Portanto, para que a tecnologia vestível funcione de fato no sistema de vida das pessoas, é preciso reconhecer seu potencial como porta de entrada para essa estrutura de valores simbólicos e rever suas funções em um nível mais fundamental. É nesse processo de reavaliação que residem as oportunidades futuras.
A teórica italiana Leopoldina Fortunati argumenta que o telefone celular tentou se infiltrar no mundo da moda e dos acessórios, e a estratégia mais bem-sucedida foi a chamada ‘transformação em uma máquina suave’, que podia ser decorado com couro macio ou adesivos e guardado em bolsos de calças ou bolsas. Em outras palavras, a razão pela qual os smartphones se tornaram tão difundidos está no fato de que eles podiam ser incorporados discretamente ao estilo pessoal do usuário. Aplicando esse conceito, podemos considerar as seguintes questões: é possível apresentar uma forma de usar um acessório volumoso como o headset do Vision Pro de maneira elegante? Ou haveria uma maneira de guardá-lo em uma bolsa de ombro, mantendo o estilo e ocultando-o facilmente? Essa é uma questão que se coloca no universo da moda, levando em consideração as relações sociais, e não apenas do ponto de vista do design industrial.

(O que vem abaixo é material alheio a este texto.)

Pathway: Aminoacyl-tRNA biosynthesis - Panthera tigris altaica (Amur tiger)
KEGG pathway ptg00970
Organism: Panthera tigris altaica (Amur tiger) (Eukaryotes > Animals > Mammals > Carnivora)
Class: Genetic Information Processing > Translation

[Reactions]
- L-Tyrosine => L-Tyrosyl-tRNA(Tyr). ATP + L-Tyrosine + tRNA(Tyr) <=> AMP + Diphosphate + L-Tyrosyl-tRNA(Tyr) (R02918, EC 6.1.1.1). Catalysed by tyrosyl-tRNA synthetase: YARS2 (102958563), YARS (102971927).
- L-Alanine => L-Alanyl-tRNA. ATP + L-Alanine + tRNA(Ala) <=> AMP + Diphosphate + L-Alanyl-tRNA (R03038, EC 6.1.1.7). Catalysed by alanyl-tRNA synthetase: AARS2 (102950288), AARS (102964474).
- L-Arginine => L-Arginyl-tRNA(Arg). ATP + L-Arginine + tRNA(Arg) <=> AMP + Diphosphate + L-Arginyl-tRNA(Arg) (R03646, EC 6.1.1.19). Catalysed by arginyl-tRNA synthetase: RARS2 (102956631), RARS (102970668).
- L-Asparagine => L-Asparaginyl-tRNA(Asn). ATP + L-Asparagine + tRNA(Asn) <=> AMP + Diphosphate + L-Asparaginyl-tRNA(Asn) (R03648, EC 6.1.1.22). Catalysed by asparaginyl-tRNA synthetase: NARS (102951944), NARS2 (102968251).
- L-Asparaginyl-tRNA(Asn) => L-Aspartyl-tRNA(Asn). L-Asparaginyl-tRNA(Asn) + L-Glutamate + Orthophosphate + ADP <=> L-Aspartyl-tRNA(Asn) + L-Glutamine + ATP + H2O (R04212, EC 6.3.5.6). Catalysed by aspartyl-tRNA(Asn)/glutamyl-tRNA(Gln) amidotransferase subunit A: QRSL1 (102953226); aspartyl-tRNA(Asn)/glutamyl-tRNA(Gln) amidotransferase subunit B: GATB (102961499); aspartyl-tRNA(Asn)/glutamyl-tRNA(Gln) amidotransferase subunit C: GATC (102954693).
- L-Cysteine => L-Cysteinyl-tRNA(Cys). ATP + L-Cysteine + tRNA(Cys) <=> AMP + Diphosphate + L-Cysteinyl-tRNA(Cys) (R03650, EC 6.1.1.16). Catalysed by cysteinyl-tRNA synthetase: CARS (102956414), CARS2 (102965646).
- L-Glutamine => Glutaminyl-tRNA. ATP + L-Glutamine + tRNA(Gln) <=> AMP + Diphosphate + Glutaminyl-tRNA (R03652, EC 6.1.1.18). Catalysed by glutaminyl-tRNA synthetase: QARS (102971716).
- Glutaminyl-tRNA => L-Glutamyl-tRNA(Gln). Glutaminyl-tRNA + L-Glutamate + Orthophosphate + ADP <=> L-Glutamyl-tRNA(Gln) + L-Glutamine + ATP + H2O (R03905, EC 6.3.5.7). Catalysed by aspartyl-tRNA(Asn)/glutamyl-tRNA(Gln) amidotransferase subunit A: QRSL1; aspartyl-tRNA(Asn)/glutamyl-tRNA(Gln) amidotransferase subunit B: GATB; aspartyl-tRNA(Asn)/glutamyl-tRNA(Gln) amidotransferase subunit C: GATC.
- Glycine => Glycyl-tRNA(Gly). ATP + Glycine + tRNA(Gly) <=> AMP + Diphosphate + Glycyl-tRNA(Gly) (R03654, EC 6.1.1.14). Catalysed by glycyl-tRNA synthetase: GARS (102971723).
- L-Histidine => L-Histidyl-tRNA(His). ATP + L-Histidine + tRNA(His) <=> AMP + Diphosphate + L-Histidyl-tRNA(His) (R03655, EC 6.1.1.21). Catalysed by histidyl-tRNA synthetase: HARS (102957282), HARS2 (102958152).
- L-Isoleucine => L-Isoleucyl-tRNA(Ile). ATP + L-Isoleucine + tRNA(Ile) <=> AMP + Diphosphate + L-Isoleucyl-tRNA(Ile) (R03656, EC 6.1.1.5). Catalysed by isoleucyl-tRNA synthetase: IARS (102951176), IARS2 (102962568).
- L-Leucine => L-Leucyl-tRNA. ATP + L-Leucine + tRNA(Leu) <=> AMP + Diphosphate + L-Leucyl-tRNA (R03657, EC 6.1.1.4). Catalysed by leucyl-tRNA synthetase: LARS (102953507), LARS2 (102970447).
- L-Lysine => L-Lysyl-tRNA. ATP + L-Lysine + tRNA(Lys) <=> AMP + Diphosphate + L-Lysyl-tRNA (R03658, EC 6.1.1.6). Catalysed by lysyl-tRNA synthetase, class II: KARS (102955028).
- L-Methionine => L-Methionyl-tRNA. ATP + L-Methionine + tRNA(Met) <=> AMP + Diphosphate + L-Methionyl-tRNA (R03659, EC 6.1.1.10). Catalysed by methionyl-tRNA synthetase: MARS (102966200), MARS2 (102970573).
- L-Methionyl-tRNA + 10-Formyltetrahydrofolate <=> Tetrahydrofolate + N-Formylmethionyl-tRNA (R03940, EC 2.1.2.9). Catalysed by methionyl-tRNA formyltransferase: MTFMT (102961111).
- L-Phenylalanine => L-Phenylalanyl-tRNA(Phe). ATP + L-Phenylalanine + tRNA(Phe) <=> AMP + Diphosphate + L-Phenylalanyl-tRNA(Phe) (R03660, EC 6.1.1.20). Catalysed by phenylalanyl-tRNA synthetase alpha chain: FARS2 (102955550), FARSA (102964696); phenylalanyl-tRNA synthetase beta chain: FARSB (102970139).
- L-Proline => L-Prolyl-tRNA(Pro). ATP + L-Proline + tRNA(Pro) <=> AMP + Diphosphate + L-Prolyl-tRNA(Pro) (R03661, EC 6.1.1.15). Catalysed by prolyl-tRNA synthetase: PARS2 (102948651); bifunctional glutamyl/prolyl-tRNA synthetase: EPRS (102962855).
- L-Serine => L-Seryl-tRNA(Ser). ATP + L-Serine + tRNA(Ser) <=> AMP + Diphosphate + L-Seryl-tRNA(Ser) (R03662, EC 6.1.1.11). Catalysed by seryl-tRNA synthetase: SARS2 (102949379), SARS (102955667).
- L-Threonine => L-Threonyl-tRNA(Thr). ATP + L-Threonine + tRNA(Thr) <=> AMP + Diphosphate + L-Threonyl-tRNA(Thr) (R03663, EC 6.1.1.3). Catalysed by threonyl-tRNA synthetase: TARSL2 (102954056), TARS (102959761), TARS2 (102966091).
- L-Tryptophan => L-Tryptophanyl-tRNA(Trp). ATP + L-Tryptophan + tRNA(Trp) <=> AMP + Diphosphate + L-Tryptophanyl-tRNA(Trp) (R03664, EC 6.1.1.2). Catalysed by tryptophanyl-tRNA synthetase: WARS2 (102956721), WARS (102957855).
- L-Valine => L-Valyl-tRNA(Val). ATP + L-Valine + tRNA(Val) <=> AMP + Diphosphate + L-Valyl-tRNA(Val) (R03665, EC 6.1.1.9). Catalysed by valyl-tRNA synthetase: VARS2 (102961795), VARS (102962629).
- L-Aspartate => L-Aspartyl-tRNA(Asp). tRNA(Asp) + L-Aspartate + ATP <=> L-Aspartyl-tRNA(Asp) + Diphosphate + AMP (R05577, EC 6.1.1.12). Catalysed by aspartyl-tRNA synthetase: DARS2 (102950090); aspartyl-tRNA synthetase: DARS (102949579).
- L-Glutamate => L-Glutamyl-tRNA(Glu). tRNA(Glu) + L-Glutamate + ATP <=> L-Glutamyl-tRNA(Glu) + Diphosphate + AMP (R05578, EC 6.1.1.17). Catalysed by glutamyl-tRNA synthetase: EARS2 (102958543); bifunctional glutamyl/prolyl-tRNA synthetase: EPRS.
- L-Serine => L-Seryl-tRNA(Sec). ATP + L-Serine + tRNA(Sec) <=> AMP + Diphosphate + L-Seryl-tRNA(Sec) (R08218, EC 6.1.1.11). Catalysed by seryl-tRNA synthetase: SARS2, SARS.
- L-Seryl-tRNA(Sec) => O-Phosphoseryl-tRNA(Sec). L-Seryl-tRNA(Sec) + ATP <=> O-Phosphoseryl-tRNA(Sec) + ADP (R08223, EC 2.7.1.164). Catalysed by O-phosphoseryl-tRNA(Sec) kinase: PSTK (102952756).
- O-Phosphoseryl-tRNA(Sec) => L-Selenocysteinyl-tRNA(Sec). O-Phosphoseryl-tRNA(Sec) + Selenophosphoric acid + H2O <=> L-Selenocysteinyl-tRNA(Sec) + 2 Orthophosphate (R08224, EC 2.9.1.2). Catalysed by O-phospho-L-seryl-tRNASec:L-selenocysteinyl-tRNA synthase: SEPSECS (102960465).
Organism: Rattus norvegicus (translated from human by orthology)

Regulation collected from pathway and interaction resources:
- A0A0G2JSI8 regulates transcription of [this gene product] [HTRIdb; PMID 20610535]
- Foxp3 regulates transcription of [this gene product] [HTRIdb; PMID 20554955]
- Binding partners, no direction known: Sptlc1 [HINT, HPRD, SPIKE; PMID 19416851, 33558761, 33558762, 35271311, 37308477, 10722674, 16189514]

Target: Sptlc2
Identifier: A0A0G2K103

Também podemos encontrar pistas na perspectiva antropológica, que considera o uso de máscaras ou adornos faciais como uma oportunidade de transformação consciente. O creme de camuflagem usado por soldados antes de uma missão, ou a maquiagem para uma festa de Halloween, ocultam ou remodelam o rosto, simbolizando a intensificação do significado das relações e a afiliação a uma determinada comunidade. Assim, a oportunidade dos dispositivos vestíveis para a cabeça reside na possibilidade de usar, no momento certo, o tipo certo de transformação. Seja para expressar um dragão enquanto se brinca com as crianças, ou para ajudar a vivenciar a transformação em outra pessoa ao vestir uma nova roupa, existem diversas situações do dia a dia em que o uso de um dispositivo vestível pode intensificar o significado das relações com os outros.

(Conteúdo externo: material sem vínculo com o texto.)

A KEGG organism pathway
Organism: Pungitius pungitius (ninespine stickleback) (Eukaryotes > Animals > Fishes > other Teleostei)

Genes
* ide (119214047): insulysin [K01408; EC 3.4.24.56]
* 119201623: tumor necrosis factor receptor superfamily member 14-like isoform X1 [K05152]
* nectin1a (119214930): nectin cell adhesion molecule 1a [K06081]
* nectin1b (119222853): nectin cell adhesion molecule 1b [K06081]
* si:ch211-214p13.3 (119228546): nectin-1 isoform X3 [K06081]
* 119229256: nectin-1-like isoform X1 [K06081]
* itga5 (119221894): integrin alpha-5 [K06484]
* 119230151: integrin alpha-5-like [K06484]
* 119213105: integrin beta-3 [K06493]
* itgb3a (119220731): integrin beta-3a isoform X1 [K06493]
* si:ch73-22o12.1 (119197238): nectin-2 [K06531]
* igf2r (119194649): cation-independent mannose-6-phosphate receptor [K06564]

This pathway is Virion - Herpesvirus - Pungitius pungitius (ninespine stickleback).
KEGG pathway ppug03266
Class: Genetic Information Processing > Information processing in viruses
Pathway: Starch and sucrose metabolism - Thermofilum adornatum 1505
KEGG pathway tcb00500
Organism: Thermofilum adornatum 1505 (Prokaryotes > Archaea > Thermoproteota > Thermofilum)
Class: Metabolism > Carbohydrate metabolism

## Reactions
* ADP-glucose => Amylose. ADP-glucose + Amylose <=> ADP + Amylose (R02421, EC 2.4.1.21). Catalysed by starch synthase: TCARB_0186.
* D-Glucose 1-phosphate => UDP-glucose. UTP + D-Glucose 1-phosphate <=> Diphosphate + UDP-glucose (R00289, EC 2.7.7.9). Catalysed by UTP--glucose-1-phosphate uridylyltransferase: TCARB_1239.
* Starch => D-Glucose 1-phosphate. Starch + Orthophosphate <=> Amylose + D-Glucose 1-phosphate (R02111, EC 2.4.1.1). Catalysed by glycogen phosphorylase: TCARB_1167; 4-alpha-glucanotransferase: TCARB_0187, TCARB_1465.
* D-Glucose => D-Glucose 6-phosphate. ATP + D-Glucose <=> ADP + D-Glucose 6-phosphate (R00299, EC 2.7.1.2). Catalysed by glucokinase: TCARB_0273.
* D-Glucose 6-phosphate <=> D-Fructose 6-phosphate (R00771, EC 5.3.1.9). Catalysed by glucose/mannose-6-phosphate isomerase: TCARB_1954.
* D-Glucose 1-phosphate + ADP-glucose => alpha-Maltose 1-phosphate. ADP-glucose + D-Glucose 1-phosphate <=> ADP + alpha-Maltose 1-phosphate (R11530, EC 2.4.1.342). Catalysed by alpha-maltose-1-phosphate synthase: TCARB_0721.
* Cellobiose => D-Glucose. Cellobiose + H2O <=> 2 D-Glucose (R00306, EC 3.2.1.21). Catalysed by beta-glucosidase: TCARB_1127.
* Cellodextrin => Cellobiose + D-Glucose. Cellodextrin + (n-2) H2O <=> (n-2) D-Glucose + Cellobiose (R02887, EC 3.2.1.21). Catalysed by beta-glucosidase: TCARB_1127.
* Starch <=> Dextrin + Maltose (R02112, EC 3.2.1.1). Catalysed by alpha-amylase: TCARB_1403.
* Maltose => D-Glucose + Amylose. Amylose + n D-Glucose <=> n Maltose (R05196, EC 2.4.1.25). Catalysed by 4-alpha-glucanotransferase: TCARB_0187, TCARB_1465.
* Maltose => alpha-Maltose 1-phosphate. ATP + Maltose <=> ADP + alpha-Maltose 1-phosphate (R09945, EC 2.7.1.175). Catalysed by maltokinase: TCARB_0183.
* Maltodextrin => Maltose. Maltodextrin + H2O <=> Maltose (R11262, EC 3.2.1.1). Catalysed by alpha-amylase: TCARB_1403.
* beta-D-Glucoside => D-Glucose. beta-D-Glucoside + H2O <=> D-Glucose + ROH (R03527, EC 3.2.1.21). Catalysed by beta-glucosidase: TCARB_1127.
Organism: Rattus norvegicus (translated from human by orthology)
Evidence: text mining, prediction, high-throughput screens or automatic expansion of pathway diagrams; not curated as such by hand

Text-mined or predicted regulation:
Transcription factors without a cited paper, each regulates transcription of [this gene product]: Egr1 [PAZAR, DoRothEA confidence D]

Target: A0A8I6A7L9
Identifier: A0A8I6A7L9
EMBL GEMs Bosea vaviloviae SD260: Fatty Acid Degradation
Organism: Bosea vaviloviae SD260
3 reactions and 5 genes.
The model file names no subsystems; reactions are grouped by the subsystem or pathway that their identifiers have in BiGG, VMH, KEGG or MetaCyc.

1. Acyl-CoA dehydrogenase (butanoyl-CoA), EC 1.3.99.2
   Crotonoyl-CoA + H+ + NADH -> Butanoyl-CoA + NAD+  (cytosol)
   Genes: WP_054209687.1 or WP_082365031.1

2. Acyl-CoA dehydrogenase (hexanoyl-CoA), EC 1.3.1.44
   H+ + Trans-Hex-2-enoyl-CoA + NADH -> Hexanoyl-CoA (n-C6:0CoA) + NAD+  (cytosol)
   Genes: WP_054209687.1 or WP_082365031.1

3. Fatty acid  CoA ligase  tetradecanoate
   ATP + CoA + Tetradecanoate (n-C14:0) -> AMP + Diphosphate + Tetradecanoyl-CoA (n-C14:0CoA)  (cytosol)
   Genes: WP_054208252.1 or WP_054211448.1 or WP_082365086.1

Genes: WP_054209687.1, WP_082365031.1, WP_054208252.1, WP_054211448.1, WP_082365086.1
# Secondary metabolism > terpenoids > carotenoid biosynthesis > xanthophylls > neoxanthin biosynthesis cofactor (NXD1)

Organism: Triticum turgidum
Source: MapMan bin assignment (PLAZA 5.0)

Genes assigned to this bin (2):
- TRITD1Av1G108690
- TRITD1Bv1G109250

Identifier: 9.1.6.2.5
Parent terms: is a Secondary metabolism > terpenoids > carotenoid biosynthesis > xanthophylls
Pathway: Other types of O-glycan biosynthesis - Gordonia terrae
KEGG pathway gta00514
Organism: Gordonia terrae (Prokaryotes > Bacteria > Actinomycetota > Gordonia)
Class: Metabolism > Glycan biosynthesis and metabolism

## Reactions
- Dolichyl phosphate D-mannose + [Protein]-L-serine <=> Dolichyl phosphate + G13027 (R07620, EC 2.4.1.109). Catalysed by dolichyl-phosphate-mannose-protein mannosyltransferase: BCM27_07800.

Até agora, o discurso do setor parece sugerir que as características digitais da nova tecnologia vestível, observadas por meio da tela do dispositivo, formam, por si só, um novo tipo de relacionamento com o mundo. No entanto, em vez de uma categoria nova, o vestível parece ser definido de forma mais adequada como uma função adicional dentro de normas históricas e culturais preexistentes, como roupas, acessórios, joias, artigos esportivos e dispositivos médicos. Portanto, os produtos vestíveis devem fornecer um significado simbólico forte e socialmente aceitável. Em vez de substituir as funções do corpo, a oportunidade de sucesso reside em integrar a tecnologia de forma elegante ao universo simbólico que o corpo veste.
*Este texto é a versão original do artigo publicado em 24 de julho de 2023 no coluna do jornal eletrônico.